When human beings have an experience of God apparently unmediated by something obviously sensory – as when they are simply ‘waiting upon God’ in silence – they can do so through God communicating via their recollected memories, the workings of their unconscious and everything that has gone into their formation, everything that has made them the persons they are. All of which can be mediated through patterns in the constituents of the world, including brain patterns. Experiences of God often seem to be ineffable, incapable of description in terms of any other known experiences or by means of any accessible metaphors or analogies. This characteristic they share with aesthetic and interpersonal experiences, which are unquestionably mediated through patterns in the events of this world. Experiences of God could take the variety of forms that we have already described and could all be mediated by the constituents of the world and through patterns of natural events, yet could nonetheless be definitive and normative as revelations to those experiencing them.
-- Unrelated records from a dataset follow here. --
# Biotin metabolism - Turicimonas muris YL45
KEGG pathway tmuy00780
Organism: Turicimonas muris YL45 (Prokaryotes > Bacteria > Betaproteobacteria > Burkholderiales)
Only part of this genome's gene assignments is listed here.
Class: Metabolism > Metabolism of cofactors and vitamins

[Reactions]
* Malonyl-[acp] methyl ester => 3-Ketoglutaryl-[acp] methyl ester. Malonyl-[acp] methyl ester + Malonyl-[acyl-carrier protein] <=> 3-Ketoglutaryl-[acp] methyl ester + CO2 + Acyl-carrier protein (R10115, EC 2.3.1.179). Catalysed by 3-oxoacyl-[acyl-carrier-protein] synthase II: fabF (I5Q81_11995).
* Glutaryl-[acp] methyl ester => 3-Ketopimeloyl-[acp] methyl ester. Glutaryl-[acp] methyl ester + Malonyl-[acyl-carrier protein] <=> 3-Ketopimeloyl-[acp] methyl ester + CO2 + Acyl-carrier protein (R10119, EC 2.3.1.179). Catalysed by 3-oxoacyl-[acyl-carrier-protein] synthase II: fabF.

If God can influence patterns of events in the world to be other than they would have been but for the divine initiative – and still consistent with scientific descriptions at the appropriate level – then it must be possible for God to influence those patterns of events in human brains which constitute human thoughts, including thoughts of God and a sense of personal interaction with God.

The involvement of the constituents of the world in the so-called unmediated experiences of God is less overt and obvious because in them God is communicating through subtle and less obvious patterns in the constituents of the world and the events in which they participate. These latter include the patterns of memory storage and activity of the human brain, especially those operative in communication at all levels between human persons (including sounds, symbols and images), and the artefacts that facilitate this communication.

On the present model of special, providential action as the effect of divine whole–part influence, it is intelligible how God could also affect patterns of neuronal events in a particular brain, so that the subject could be aware of the God’s presence with or without the mediation of memory in the way just suggested. Such address from God, whether or not via stored (remembered) patterns of neuronal events, could come unexpectedly and uncontrived by the use of any apparently external means. Thus, either way, it would seem to the one having the experience as if it were unmediated. The revelation to Elijah at the mouth of the cave had both this immediacy and a basis in a long prior experience of God.

On examination, therefore, it transpires that the distinction between mediated and unmediated religious experiences refers not so much to the means of communication by God as to the nature of the content of the experience – just as the sense of harmony and communion with a person far transcends any description that can be given of it in terms of sense data, even though they are indeed the media of communication. We simply know we are at one with the other person; similarly in contemplation the mystic can simply be ‘aware of God ... it just seems so to him’; and both experiences can be entirely mediated through the constituents of the world. So it is not surprising that those experiencing such communications from God experience them as intensely personal, for this is the closest kind of experience to them in ordinary life. What the treatment here has therefore been pointing to is that it is intelligible how God can communicate personally to human beings in a way consistent with the descriptions of that world given at other levels by the natural and human sciences.

Certainly, for the Elijah of the legend, ‘the sound of sheer silence’ left no doubt about the personal nature of the command and of his response to it.